NASA will send a soccer ball to the moon — if the US wins the World Cup
Jared Isaacman is doing his best to spur his country on to sporting glory.
The NASA chief announced on Tuesday (June 30) that the agency will send a FIFA World Cup 2026 soccer ball to the moon if the U.S. men’s national team manages to win the tournament, which is going on right now.
“So, a little bit of motivation for the United States here on this one,” Isaacman said during a livestreamed press event on Tuesday. “We’re going to one-up Alan Shepard in the golf game on the lunar surface, and we’re going to get the soccer ball there.”
Shepard famously smuggled two golf balls and an improvised club onto the Apollo 14 mission, which he commanded. On Feb. 6, 1971, the NASA astronaut hit those balls on the moon, becoming the first person ever to play a sport on another world.
The soccer-ball plan, by contrast, would be a sanctioned affair; Isaacman and Carlos García-Galán, manager of NASA’s Moon Base program, are both behind it.
“I don’t know which lander it’ll wind up going in,” Isaacman said during Tuesday’s event, the second of the agency’s monthly updates about its plans to build a crewed outpost near the lunar south pole via its Artemis program.
Turning to García-Galán, he added, “I’ll leave that to you guys, to handle the payload.”

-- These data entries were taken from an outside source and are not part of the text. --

Staphylococcus aureus subsp. aureus str. Newman SEED model (ModelSEED/ProjectNotebooks): genome-scale metabolic model of Staphylococcus aureus subsp. aureus str. Newman
File Staphylococcus aureus subsp. aureus str. Newman.xml in the GitHub repository ModelSEED/ProjectNotebooks.

The model has 1125 reactions, 1162 metabolites and 666 genes. Metabolites by compartment: cytosol 989, extracellular 173.

Subsystems (reactions, genes):
- Reactions with no subsystem: 559, 344
- Exchange and demand reactions: 87, 0
- Fatty Acid Biosynthesis FASII: 33, 12
- Purine conversions: 30, 18
- pyrimidine conversions: 29, 18
- Methionine Biosynthesis: 19, 14
- Folate Biosynthesis: 17, 10
- TCA Cycle: 14, 15
- Branched-Chain Amino Acid Biosynthesis: 13, 9
- De Novo Purine Biosynthesis: 11, 13
- Heme and Siroheme Biosynthesis: 11, 11
- Mevalonate Branch of Isoprenoid Biosynthesis: 10, 9
- Coenzyme A Biosynthesis: 10, 10
- Tryptophan synthesis: 9, 8
- Arginine Biosynthesis: 8, 8
- Isoleucine degradation: 8, 11
- Riboflavin, FMN and FAD metabolism: 8, 5
- Menaquinone and Phylloquinone Biosynthesis: 8, 9
- Histidine Biosynthesis: 8, 9
- n-Phenylalkanoic acid degradation: 8, 5
- Formaldehyde assimilation: Ribulose monophosphate pathway: 8, 7
- Pyruvate metabolism II: acetyl-CoA, acetogenesis from pyruvate: 7, 11
- Common Pathway For Synthesis of Aromatic Compounds (DAHP synthase to chorismate): 7, 7
- Glutamine, Glutamate, Aspartate and Asparagine Biosynthesis: 7, 8
- Lysine Biosynthesis DAP Pathway: 7, 7
- Sialic Acid Metabolism: 6, 7
- Glycolysis and Gluconeogenesis: 6, 6
- NAD and NADP cofactor biosynthesis global: 6, 6
- Glycerol and Glycerol-3-phosphate Uptake and Utilization: 6, 6
- Deoxyribose and Deoxynucleoside Catabolism: 6, 6
- Biotin biosynthesis: 6, 6
- Thiamin biosynthesis: 6, 6
- Pentose phosphate pathway: 5, 4
- Valine degradation: 5, 5
- Glycolate, glyoxylate interconversions: 5, 3
- MLST: 5, 5
- Arginine and Ornithine Degradation: 4, 4
- Lactose and Galactose Uptake and Utilization: 4, 4
- Phenylalanine and Tyrosine Branches from Chorismate: 4, 3
- Leucine Degradation and HMG-CoA Metabolism: 4, 4
- Histidine Degradation: 4, 4
- Pyruvate metabolism I: anaplerotic reactions, PEP: 4, 4
- Threonine and Homoserine Biosynthesis: 4, 5
- Fermentations: Mixed acid: 3, 4
- Butanol Biosynthesis: 3, 4
- Sucrose utilization: 3, 2
- Inositol catabolism: 3, 1
- Serine Biosynthesis: 3, 3
- Pyruvate Alanine Serine Interconversions: 3, 5
- Sucrose Metabolism: 3, 2
- Proline, 4-hydroxyproline uptake and utilization: 3, 2
- Alanine biosynthesis: 3, 5
- Glycerolipid and Glycerophospholipid Metabolism in Bacteria: 3, 7
- Threonine degradation: 2, 2
- CMP-N-acetylneuraminate Biosynthesis: 2, 2
- Acetoin, butanediol metabolism: 2, 1
- Maltose and Maltodextrin Utilization: 2, 2
- Pyridoxin (Vitamin B6) Biosynthesis: 2, 2
- D-Tagatose and Galactitol Utilization: 2, 3
- Polyamine Metabolism: 2, 2
- Proline Synthesis: 2, 1
- Teichoic and lipoteichoic acids biosynthesis: 2, 2
- Pterin biosynthesis: 2, 1
- Methylcitrate cycle: 2, 2
- Beta-Glucoside Metabolism: 2, 1
- Glycine cleavage system: 2, 4
- Protection from Reactive Oxygen Species: 2, 3
- Methylglyoxal Metabolism: 2, 2
- Threonine anaerobic catabolism gene cluster: 2, 2
- Choline and Betaine Uptake and Betaine Biosynthesis: 2, 1
- Phenylalanine synthesis: 2, 2
- D-ribose utilization: 2, 2
- Isoprenoid Biosynthesis: 2, 1
- Fermentations: Lactate: 2, 3
- Mannose Metabolism: 2, 3
- Acetyl-CoA fermentation to Butyrate: 1, 2
- Dihydroxyacetone kinases: 1, 1
- Methicillin resistance in Staphylococci: 1, 1
- Mannitol Utilization: 1, 1
- Lysine degradation: 1, 1
- Fructose utilization: 1, 2
- Protein Acetylation and Deacetylation in Bacteria: 1, 2
- Chitin and N-acetylglucosamine utilization: 1, 1
- Hexitol degradation: 1, 1
- Calvin-Benson cycle: 1, 1
- Murein hydrolase regulation and cell death: 1, 2
- Glu-tRNA(Gln) transamidation: 1, 1
- Inorganic Sulfur Assimilation: 1, 1
- N-linked Glycosylation in Bacteria: 1, 1
- D-gluconate and ketogluconates metabolism: 1, 1
- One-carbon metabolism by tetrahydropterines: 1, 1
- Ubiquinone Biosynthesis: 1, 2
- Trehalose Uptake and Utilization: 1, 1
- Serine-glyoxylate cycle: 1, 1
- Propanediol utilization: 1, 1
- Succinate dehydrogenase: 1, 3
- Coenzyme B12 biosynthesis: 1, 1
- Chorismate Synthesis: 1, 1
- Aromatic amino acid degradation: 1, 1
- Urea decomposition: 1, 3

Biomass reaction Biomass: 40 H2O + 2.09e-06 ATP + 1.59e-06 NAD + 1.42e-06 NADP + 1.38e-06 CoA + 5.97e-06 PPi + 1.34e-06 FAD + 4.27e-06 Pyridoxal phosphate + 2.63e-06 S-Adenosyl-L-methionine + 3.04e-06 AMP + 1.71e-06 Heme + 1.911e-05 Mn2+ + 2.38e-06 GDP + 1.644e-05 Zn2+ + 2.02e-06 GTP + 3.43e-06 GSH + 3.26e-06 CMP + 1.095e-05 Sulfate + 2.19e-06 CTP + 2.48e-06 TPP + 1.668e-05 Cu2+ + 2.628e-05 Ca2+ + 2.37e-06 Tetrahydrofolate + 2.62e-06 CDP + 3.003e-05 Cl- + 1.168e-05 Putrescine + 2.9e-06 GMP + 1.781e-05 Co2+ + 6.7e-07 Calomide + 2.23e-06 10-Formyltetrahydrofolate + 2.695e-05 K+ + 2.8e-06 Riboflavin + 4.379e-05 Mg + 7.1e-06 Spermidine + 2.3e-06 5-Methyltetrahydrofolate + 1.16e-06 Siroheme + 1.14e-06 Bactoprenyl diphosphate + 1.877e-05 Fe2+ + 1.877e-05 fe3 + 1.26e-06 hemeO + 1.12e-06 tcam + 0.026 DNA + 0.0655 mRNA + 0.528 Protein + 2.94e-06 ACP + 1.46e-06 2-Demethylmenaquinone 8 + 1.46e-06 Menaquinone 8 + 1.13e-05 phosphatidylethanolamine dioctadecanoyl + 1.09e-05 Phosphatidylglycerol dioctadecanoyl + 1.44e-06 Ubiquinone-8 + 1.63e-06 Heme D + 7.56e-06 Peptidoglycan polymer (n subunits) + 1.79e-06 glycerol teichoic acid (n=45), linked, unsubstituted + 1.3e-06 glycerol teichoic acid (n=45), linked, D-ala substituted + 9.57e-07 glycerol teichoic acid (n=45), linked, glucose substituted + 1.17e-05 Diisoheptadecanoylphosphatidylethanolamine + 1.17e-05 Dianteisoheptadecanoylphosphatidylethanolamine + 1.13e-05 Diisoheptadecanoylphosphatidylglycerol + 1.13e-05 Dianteisoheptadecanoylphosphatidylglycerol + 3.24e-06 Stearoyllipoteichoic acid (n=24), linked, unsubstituted + 3.26e-06 Isoheptadecanoyllipoteichoic acid (n=24), linked, unsubstituted + 3.26e-06 Anteisoheptadecanoyllipoteichoic acid (n=24), linked, unsubstituted + 1.76e-06 Stearoyllipoteichoic acid (n=24), linked, glucose substituted + 1.77e-06 Isoheptadecanoyllipoteichoic acid (n=24), linked, glucose substituted + 1.77e-06 Anteisoheptadecanoyllipoteichoic acid (n=24), linked, glucose substituted + 1.58e-06 Stearoyllipoteichoic acid (n=24), linked, N-acetyl-D-glucosamine + 1.58e-06 Isoheptadecanoyllipoteichoic acid (n=24), linked, N-acetyl-D-glucosamine + 1.58e-06 Anteisoheptadecanoyllipoteichoic acid (n=24), linked, N-acetyl-D-glucosamine + 2.37e-06 Stearoyllipoteichoic acid (n=24), linked, D-alanine substituted + 2.38e-06 Isoheptadecanoyllipoteichoic acid (n=24), linked, D-alanine substituted + 2.38e-06 Anteisoheptadecanoyllipoteichoic acid (n=24), linked, D-alanine substituted + 5.78e-06 Stearoylcardiolipin (B. subtilis) + 6.01e-06 Isoheptadecanoylcardiolipin (B. subtilis) + 6.01e-06 Anteisoheptadecanoylcardiolipin (B. subtilis) <=> 40 ADP + 40 Phosphate + 40 H+ + 6.7e-07 Dimethylbenzimidazole + 6.7e-07 Cobinamide + Biomass + 2.94e-06 apo-ACP + 1.1607e-05 Peptidoglycan polymer (n-1 subunits)
  N559_2656: D- and L-methionine ABC transporter ATP-binding protein [K02071]
  N559_2893: ABC transporter, ATP-binding protein [K02071]
  N559_4201: DL-methionine transporter ATP-binding subunit [K02071]
  N559_2703: urea ABC transporter substate-binding protein [K11959]
  N559_2702: urea ABC transporter, permease protein UrtB [K11960]
  N559_2701: high-affinity branched-chain amino acid ABC transport system permease component [K11961]
  N559_2700: urea ABC transporter ATP-binding protein [K11962]
  N559_2699: putative ABC transport ATP-binding subunit [K11963]
  N559_3533: putative amino acid transporter [K11963]
  N559_2084: oligopeptide ABC transporter periplasmic substrate-binding protein [K15580]
  N559_3280: putative extracellular solute-binding protein [K15580]
  N559_2085: oligopeptide transporter permease [K15581]
  N559_2086: oligopeptide transport permease protein [K15582]
  N559_2087: oligopeptide transporter ATP-binding component [K15583]
  N559_2088: ATP-binding protein of oligopeptide ABC transport system [K10823]
  N559_0251: periplasmic dipeptide transport protein precursor [K12368]
  N559_2370: dipeptide transport protein [K12368]
  N559_0252: dipeptide transporter permease DppB [K12369]
  N559_0253: dipeptide transporter [K12370]
  N559_0254: dipeptide transporter ATP-binding subunit [K12371]
  N559_0255: dipeptide transporter ATP-binding subunit [K12372]
  N559_2985: peptide transport permease protein [K19228]
  N559_2986: peptide ABC transporter ATP-binding protein [K19229]
  N559_0304: nickel ABC transporter, periplasmic nickel-binding protein [K15584]
  N559_0303: nickel transporter permease NikB [K15585]
  N559_0302: nickel transporter permease NikC [K15586]
  N559_3468: peptide ABC transporter periplasmic substrate-binding protein [K13889]
  N559_3467: peptide ABC transporter membrane protein [K13890]
  N559_3466: putative ABC transport system permease component [K13891]
  N559_3469: glutathione transporter ATP-binding protein [K13892]
  N559_1643: oligopeptide ABC transporter periplasmic substrate-binding protein [K13893]

## Compounds on the map
Orthophosphate; L-Glutamate; D-Glucose; Heme; Manganese; Glycine; Zinc cation; L-Alanine; L-Lysine; L-Aspartate; Glutathione; Sulfate; L-Arginine; L-Glutamine; L-Serine; Copper; L-Ornithine; L-Phenylalanine; Urea; Nitrite; Sucrose; sn-Glycerol 3-phosphate; D-Fructose; Oligopeptide; Dipeptide; Choline; Glycerol; Biotin; D-Ribose; L-Leucine; Putrescine; L-Histidine; myo-Inositol; N-Acetyl-D-glucosamine; L-Proline; L-Amino acid; D-Mannose; Cobalt ion; D-Xylose; L-Valine; Cellobiose; L-Threonine; Maltose; Adenosine; Lactose; Nitrate; Taurine; Riboflavin; L-Arabinose; HCO3-; Nickel; Inosine; Uridine; Spermidine; Thiosulfate; Deoxyguanosine; D-Galacturonate; Lipopolysaccharide; Thiamine; Xylitol; Guanosine; Mannitol; L-Isoleucine; 5-Aminolevulinate; Pectate; Cytidine; Carnitine; L-Cystine; Raffinose; Erythritol; Deoxyuridine; Deoxyadenosine; Betaine; D-Sorbitol; D-Methionine; Phospholipid; Deoxycytidine; Choline sulfate; Cyclomaltodextrin; alpha,alpha-Trehalose; Orthophosphoric monoester; Hydroxyproline; Inositol 1-phosphate; 4-Trimethylammoniobutanoate; 4-Amino-5-hydroxymethyl-2-methylpyrimidine; Sodium cation; Cyanate; D-Allose; Phthalate; Xylobiose; Bacitracin; Chitobiose; Nopaline; D-Rhamnose; Xanthosine; Lipoprotein; Maltotriose; Maltodextrin; Oleandomycin; Isomaltotriose; Digalacturonate; 2-Aminoethylphosphonate; Galactose oligosaccharide; Methyl beta-D-galactoside; (E)-4-(Trimethylammonio)but-2-enoate; Octopine; Ciprofloxacin; Melibiose; Deoxyinosine; Vitamin B12; Fe(III)hydroxamate; Fe(III)dicitrate; Fe-enterobactin; Molybdate; Norfloxacin; Capsular polysaccharide; Lipo-oligosaccharide; Teichoic acid; Hemine; Sparfloxacin; Moxifloxacin; Polymyxin B; Colistin sulfate; Fe2+; Fe3+; Alkanesulfonate; Coelichelin; AI-2; Mannopine; Nickel(2+); N-Formyl-4-amino-5-aminomethyl-2-methylpyrimidine; alpha-1,5-L-Arabinobiose; alpha-1,5-L-Arabinotriose; alpha-1,5-L-Arabinotetraose; Aldotetraouronic acid; Tungstate; D-Galactofuranose; S-Methyl-L-cysteine; Maltotetraose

“We will take on that challenge,” García-Galán replied. “It will be super exciting to do that if they win. Good luck.”
The U.S. men’s team will probably need some luck to win the World Cup, an every-four-year event that’s currently being jointly hosted by the U.S., Canada and Mexico. The American men have won just two knockout-round games in the entire history of the tournament, and one of those came in 1930, during the first-ever World Cup.
The 2026 team has performed better than most of its predecessors to this point, however; the Americans won their four-team group to advance to the single-elimination stage, beating both Paraguay and Australia before losing a meaningless game to Turkiye. (The U.S. had already clinched the group win at that point.)
The U.S. plays Bosnia-Herzegovina in a Round of 32 match on Wednesday (July 1). To hoist the World Cup trophy, the Americans would have to win that game, then four more after that, likely against some perennial soccer powers.
If they make it to the quarterfinals, for example, they’ll likely face Spain, which won the World Cup in 2010 — a potential matchup flagged by García-Galán, who’s from Málaga.
The U.S. women’s soccer team has enjoyed a great deal more success at the international level, winning four of the nine FIFA Women’s World Cups to date. (The women’s tournament, which is also held every four years, was first played in 1991.)
A moon mission wouldn’t be the first trip off Earth for the official FIFA World Cup 2026 soccer ball. NASA also sent one of the balls to the International Space Station, where astronauts played with it in the Kibo module.
“We’re working to inspire the next generation by showing how space exploration inspires innovation in sports science — and everyday life,” the agency said via X on June 20, in a post that included video of the off-Earth action.